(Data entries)
⁂
- STAR: ExTRI2, TRRUST, SIGNOR, NTNU Curated (16 up, 2 down); PMID 19150388, 19022561, 21047949, 14673133, 11911955, 12390868, 18755854, 36233310 and 7 more
- FASLG: ExTRI2, TRRUST, TFactS, CytReg, NTNU Curated, DoRothEA_A (67 up, 1 down); PMID 14563113, 19670268, 9710625, 15546613, 10744679, 10811113, 11003676, 11397794 and 43 more
- SOCS3: ExTRI2, NTNU Curated (22 up, 0 down); PMID 17609438, 18571793, 22561846, 24631457, 31615122, 22311708, 17947670, 33739574 and 2 more
- MPO: ExTRI2; PMID 18458670
- ANGPTL2: ExTRI2 (2 up, 0 down); PMID 22345152, 35768842
- CCL18: ExTRI2; PMID 33230552
- LINC00174: ExTRI2 (2 up, 0 down); PMID 37434557
- LY6K: ExTRI2 (2 up, 0 down); PMID 22988241
- ARFGAP1: ExTRI2; PMID 16093346
- SYK: ExTRI2, TRRUST, NTNU Curated (7 up, 0 down); PMID 22354960, 29574093, 22940243
- IL18: ExTRI2, TFactS, CytReg (12 up, 1 down); PMID 10975835, 12176045, 22636674, 20538003, 12387830, 27278287, 22575763, 36497194
- PLK3: ExTRI2; PMID 21296815
- CD40LG (CD40 ligand): ExTRI2, TFactS (5 up, 0 down); PMID 8631992, 10510350, 17384531, 18285351
- EPO (erythropoietin): ExTRI2, NTNU Curated (2 up, 0 down); PMID 22138754, 10352021
- TACR1: ExTRI2; PMID 20007404
- MIR155HG: ExTRI2; PMID 21515911
- SLC2A3: ExTRI2; PMID 23851016
- HAS2: ExTRI2 (3 up, 0 down); PMID 32284328
- MMP3: ExTRI2, TRRUST, GEREDB, DoRothEA_A (64 up, 2 down); PMID 1429874, 15777790, 9334186, 14755151, 31434493, 36388837, 17348021, 12825130 and 50 more
- CCL1: ExTRI2; PMID 18981157
- PDK1: ExTRI2, TRRUST, NTNU Curated (5 up, 0 down); PMID 19910471, 26684827
- GSS: ExTRI2 (3 up, 0 down); PMID 12093805, 22244891
- ABCB11: ExTRI2 (3 up, 0 down); PMID 17135343
- STIM1: ExTRI2 (2 up, 0 down); PMID 25016017
- PRNP: ExTRI2 (5 up, 0 down); PMID 16952355, 22453173, 33767435, 32683652, 7912827, 11368906, 21586567
- CYP11A1: ExTRI2, TRRUST, GEREDB, DoRothEA_A (16 up, 1 down); PMID 11057754, 11325530, 17210646, 17218410, 8885243, 7629150, 21195129, 17213386 and 4 more
- IL27: ExTRI2 (2 up, 0 down); PMID 30541887, 21482740
- ALOX12: ExTRI2, TRRUST, NTNU Curated (20 up, 0 down); PMID 14518567, 10973489, 18590721, 20508969, 11914583, 16478997, 17215518, 16122700
- ARHGDIB: ExTRI2; PMID 37635218
- MEP1B: ExTRI2 (3 up, 0 down); PMID 34508852, 24258247, 10190276
- NCF2: ExTRI2 (4 up, 0 down); PMID 11483614, 15513967
- CXCL10: ExTRI2, CytReg (8 up, 6 down); PMID 19299558, 32365944, 24257594, 16094077, 25849666, 34572567, 22914602, 22675025 and 3 more
- GSTA4: ExTRI2; PMID 27065323, 35936694
- MIR494: ExTRI2 (3 up, 0 down); PMID 33898323, 28650977
- TNFAIP6: ExTRI2, SIGNOR (5 up, 0 down); PMID 8454627, 7935377, 7876106
- CCL3: ExTRI2 (3 up, 0 down); PMID 30816669, 12218153, 32751118
- DRD2: ExTRI2; PMID 9379490, 7689681
- ATM: ExTRI2; PMID 24793792
- SLC4A1 (solute carrier family 4 member 1 (Diego blood group)): ExTRI2; PMID 8977242
- TLR3: ExTRI2; PMID 18713996
- FSHB: ExTRI2, TFactS, NTNU Curated (18 up, 0 down); PMID 21659477, 23178797, 9794452, 8090607, 14570911, 17823303, 28007961, 9625677 and 8 more
- DIABLO: ExTRI2; PMID 12427831
- HBE1: ExTRI2; PMID 8423810
- ASAH2: ExTRI2, NTNU Curated (2 up, 0 down); PMID 21530485
- TSLP: ExTRI2, NTNU Curated (7 up, 0 down); PMID 20656951, 21148792, 22270071, 18787178, 28115699, 34833113
- EGFR: ExTRI2, TRRUST, DoRothEA_A (30 up, 3 down); PMID 10803405, 12791272, 28445956, 15923621, 28739874, 26097892, 20610622, 17617207 and 15 more
- ESR1: ExTRI2, NTNU Curated (9 up, 8 down); PMID 21860415, 15514030, 36596279, 1822395, 25400119, 34716429, 24366551, 18247370 and 7 more
- SPTAN1: ExTRI2; PMID 9130714, 19878434
- XIAP: ExTRI2 (2 up, 0 down); PMID 29581832
- DNMT1: ExTRI2 (7 up, 0 down); PMID 28036297, 29693707, 11368904, 25949795, 33316384, 10721735, 27620163, 10447688 and 1 more
- PTPN1: ExTRI2; PMID 27984084
- TRPC6: GEREDB; PMID 12529250
- NUCLEOLIN: ExTRI2 (3 up, 0 down); PMID 26918608, 34615995
- ANXA2: ExTRI2; PMID 38184503
- MAP3K1: ExTRI2, TRRUST, NTNU Curated (3 up, 0 down); PMID 9710625, 21969564, 10652293, 22582703, 9733728
- OPRK1: ExTRI2; PMID 30664863
- PER1: ExTRI2 (3 up, 0 down); PMID 17994337
- CACNA1C: ExTRI2; PMID 35537103
- TTPA: TFactS
- APOH: ExTRI2 (2 up, 0 down); PMID 20665665, 17854747
- HCN4: ExTRI2; PMID 19477969
- SLC47A1: ExTRI2; PMID 19745787
- MEF2D: TRRUST; PMID 12054430
- GIPR: ExTRI2 (2 up, 0 down); PMID 23002036
- GTF3A: TFactS
- SPI1: ExTRI2, TRRUST, TFactS, GEREDB, DoRothEA_A (10 up, 0 down); PMID 9988737, 17283046, 18026136, 17934488, 12393465, 34113102
- CAMK2G: ExTRI2 (2 up, 0 down); PMID 29360953
- FOS: ExTRI2, TFactS, GEREDB, NTNU Curated, DoRothEA_A (85 up, 12 down); PMID 12392213, 14561487, 10858536, 15467742, 9217081, 8934539, 12231642, 10521486 and 126 more
- PTPRO: ExTRI2, NTNU Curated (4 up, 0 down); PMID 22001392, 19095770
- ABCC2: ExTRI2; PMID 26049102
- SST: ExTRI2; PMID 1974651, 10523647
- FLT1: ExTRI2, NTNU Curated; PMID 12921977, 31004367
⁂
— Task brief —
Go through the records and print each one exactly.

— Response to the exercise —
- STAR: ExTRI2, TRRUST, SIGNOR, NTNU Curated (16 up, 2 down); PMID 19150388, 19022561, 21047949, 14673133, 11911955, 12390868, 18755854, 36233310 and 7 more
- FASLG: ExTRI2, TRRUST, TFactS, CytReg, NTNU Curated, DoRothEA_A (67 up, 1 down); PMID 14563113, 19670268, 9710625, 15546613, 10744679, 10811113, 11003676, 11397794 and 43 more
- SOCS3: ExTRI2, NTNU Curated (22 up, 0 down); PMID 17609438, 18571793, 22561846, 24631457, 31615122, 22311708, 17947670, 33739574 and 2 more
- MPO: ExTRI2; PMID 18458670
- ANGPTL2: ExTRI2 (2 up, 0 down); PMID 22345152, 35768842
- CCL18: ExTRI2; PMID 33230552
- LINC00174: ExTRI2 (2 up, 0 down); PMID 37434557
- LY6K: ExTRI2 (2 up, 0 down); PMID 22988241
- ARFGAP1: ExTRI2; PMID 16093346
- SYK: ExTRI2, TRRUST, NTNU Curated (7 up, 0 down); PMID 22354960, 29574093, 22940243
- IL18: ExTRI2, TFactS, CytReg (12 up, 1 down); PMID 10975835, 12176045, 22636674, 20538003, 12387830, 27278287, 22575763, 36497194
- PLK3: ExTRI2; PMID 21296815
- CD40LG (CD40 ligand): ExTRI2, TFactS (5 up, 0 down); PMID 8631992, 10510350, 17384531, 18285351
- EPO (erythropoietin): ExTRI2, NTNU Curated (2 up, 0 down); PMID 22138754, 10352021
- TACR1: ExTRI2; PMID 20007404
- MIR155HG: ExTRI2; PMID 21515911
- SLC2A3: ExTRI2; PMID 23851016
- HAS2: ExTRI2 (3 up, 0 down); PMID 32284328
- MMP3: ExTRI2, TRRUST, GEREDB, DoRothEA_A (64 up, 2 down); PMID 1429874, 15777790, 9334186, 14755151, 31434493, 36388837, 17348021, 12825130 and 50 more
- CCL1: ExTRI2; PMID 18981157
- PDK1: ExTRI2, TRRUST, NTNU Curated (5 up, 0 down); PMID 19910471, 26684827
- GSS: ExTRI2 (3 up, 0 down); PMID 12093805, 22244891
- ABCB11: ExTRI2 (3 up, 0 down); PMID 17135343
- STIM1: ExTRI2 (2 up, 0 down); PMID 25016017
- PRNP: ExTRI2 (5 up, 0 down); PMID 16952355, 22453173, 33767435, 32683652, 7912827, 11368906, 21586567
- CYP11A1: ExTRI2, TRRUST, GEREDB, DoRothEA_A (16 up, 1 down); PMID 11057754, 11325530, 17210646, 17218410, 8885243, 7629150, 21195129, 17213386 and 4 more
- IL27: ExTRI2 (2 up, 0 down); PMID 30541887, 21482740
- ALOX12: ExTRI2, TRRUST, NTNU Curated (20 up, 0 down); PMID 14518567, 10973489, 18590721, 20508969, 11914583, 16478997, 17215518, 16122700
- ARHGDIB: ExTRI2; PMID 37635218
- MEP1B: ExTRI2 (3 up, 0 down); PMID 34508852, 24258247, 10190276
- NCF2: ExTRI2 (4 up, 0 down); PMID 11483614, 15513967
- CXCL10: ExTRI2, CytReg (8 up, 6 down); PMID 19299558, 32365944, 24257594, 16094077, 25849666, 34572567, 22914602, 22675025 and 3 more
- GSTA4: ExTRI2; PMID 27065323, 35936694
- MIR494: ExTRI2 (3 up, 0 down); PMID 33898323, 28650977
- TNFAIP6: ExTRI2, SIGNOR (5 up, 0 down); PMID 8454627, 7935377, 7876106
- CCL3: ExTRI2 (3 up, 0 down); PMID 30816669, 12218153, 32751118
- DRD2: ExTRI2; PMID 9379490, 7689681
- ATM: ExTRI2; PMID 24793792
- SLC4A1 (solute carrier family 4 member 1 (Diego blood group)): ExTRI2; PMID 8977242
- TLR3: ExTRI2; PMID 18713996
- FSHB: ExTRI2, TFactS, NTNU Curated (18 up, 0 down); PMID 21659477, 23178797, 9794452, 8090607, 14570911, 17823303, 28007961, 9625677 and 8 more
- DIABLO: ExTRI2; PMID 12427831
- HBE1: ExTRI2; PMID 8423810
- ASAH2: ExTRI2, NTNU Curated (2 up, 0 down); PMID 21530485
- TSLP: ExTRI2, NTNU Curated (7 up, 0 down); PMID 20656951, 21148792, 22270071, 18787178, 28115699, 34833113
- EGFR: ExTRI2, TRRUST, DoRothEA_A (30 up, 3 down); PMID 10803405, 12791272, 28445956, 15923621, 28739874, 26097892, 20610622, 17617207 and 15 more
- ESR1: ExTRI2, NTNU Curated (9 up, 8 down); PMID 21860415, 15514030, 36596279, 1822395, 25400119, 34716429, 24366551, 18247370 and 7 more
- SPTAN1: ExTRI2; PMID 9130714, 19878434
- XIAP: ExTRI2 (2 up, 0 down); PMID 29581832
- DNMT1: ExTRI2 (7 up, 0 down); PMID 28036297, 29693707, 11368904, 25949795, 33316384, 10721735, 27620163, 10447688 and 1 more
- PTPN1: ExTRI2; PMID 27984084
- TRPC6: GEREDB; PMID 12529250
- NUCLEOLIN: ExTRI2 (3 up, 0 down); PMID 26918608, 34615995
- ANXA2: ExTRI2; PMID 38184503
- MAP3K1: ExTRI2, TRRUST, NTNU Curated (3 up, 0 down); PMID 9710625, 21969564, 10652293, 22582703, 9733728
- OPRK1: ExTRI2; PMID 30664863
- PER1: ExTRI2 (3 up, 0 down); PMID 17994337
- CACNA1C: ExTRI2; PMID 35537103
- TTPA: TFactS
- APOH: ExTRI2 (2 up, 0 down); PMID 20665665, 17854747
- HCN4: ExTRI2; PMID 19477969
- SLC47A1: ExTRI2; PMID 19745787
- MEF2D: TRRUST; PMID 12054430
- GIPR: ExTRI2 (2 up, 0 down); PMID 23002036
- GTF3A: TFactS
- SPI1: ExTRI2, TRRUST, TFactS, GEREDB, DoRothEA_A (10 up, 0 down); PMID 9988737, 17283046, 18026136, 17934488, 12393465, 34113102
- CAMK2G: ExTRI2 (2 up, 0 down); PMID 29360953
- FOS: ExTRI2, TFactS, GEREDB, NTNU Curated, DoRothEA_A (85 up, 12 down); PMID 12392213, 14561487, 10858536, 15467742, 9217081, 8934539, 12231642, 10521486 and 126 more
- PTPRO: ExTRI2, NTNU Curated (4 up, 0 down); PMID 22001392, 19095770
- ABCC2: ExTRI2; PMID 26049102
- SST: ExTRI2; PMID 1974651, 10523647
- FLT1: ExTRI2, NTNU Curated; PMID 12921977, 31004367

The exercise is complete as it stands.